Gli omega-3 in gravidanza sono nutrienti fondamentali per lo sviluppo del bambino e per il benessere materno. Negli ultimi anni la ricerca ha studiato il loro possibile ruolo nella prevenzione dell’asma infantile, soprattutto quando l’assunzione di EPA e DHA avviene durante il terzo trimestre. Questo articolo affronta il tema di Omega-3 in gravidanza: protezione contro asma infantile, spiegando cosa sono gli acidi grassi omega-3, perché possono influenzare il sistema immunitario del neonato, quali benefici sono stati osservati e quando è necessario parlarne con ginecologo o nutrizionista.

Introduzione

Gli omega-3 sono acidi grassi essenziali che l’organismo non riesce a produrre in quantità sufficienti. Per questo devono essere introdotti con l’alimentazione o, quando indicato, con integratori specifici. Durante la gravidanza, EPA e DHA assumono particolare importanza perché partecipano allo sviluppo cerebrale, visivo e immunitario del feto.

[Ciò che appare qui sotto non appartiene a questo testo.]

Organism: Avicennia marina
Source: MapMan bin assignment (PLAZA 5.0)

Genes assigned to this bin (1):
- MSTRG.13841

MapMan bin: Chromatin organisation > post-translational histone modification > histone lysine methylation > JmjC group histone demethylase activities > histone demethylase (KDM5)
Identifier: 12.3.3.8.2
Parent terms: is a Chromatin organisation > post-translational histone modification > histone lysine methylation > JmjC group histone demethylase activities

Il possibile legame tra omega-3 in gravidanza e minore rischio di asma nei bambini nasce dall’azione antinfiammatoria di questi nutrienti. L’asma infantile è una malattia respiratoria cronica caratterizzata da infiammazione delle vie aeree, tosse, respiro sibilante e difficoltà respiratoria.

Alcuni studi clinici e revisioni indicano che l’integrazione materna con acidi grassi n-3 a lunga catena può ridurre il rischio di wheezing o asma nei figli, anche se la qualità delle evidenze viene considerata ancora non definitiva.

Che cosa sono gli omega-3?

Acidi grassi essenziali

Gli omega-3 sono grassi polinsaturi fondamentali per molte funzioni biologiche. I più importanti in gravidanza sono:

  • DHA, acido docosaesaenoico
  • EPA, acido eicosapentaenoico
  • ALA, acido alfa-linolenico

ALA si trova soprattutto in fonti vegetali, mentre EPA e DHA sono presenti principalmente nel pesce grasso e in alcuni integratori.

Perché EPA e DHA sono importanti

Durante la gravidanza, DHA ed EPA partecipano allo sviluppo del sistema nervoso, della retina e della risposta immunitaria. Il DHA è particolarmente rilevante per cervello e occhi, mentre EPA contribuisce ai meccanismi antinfiammatori.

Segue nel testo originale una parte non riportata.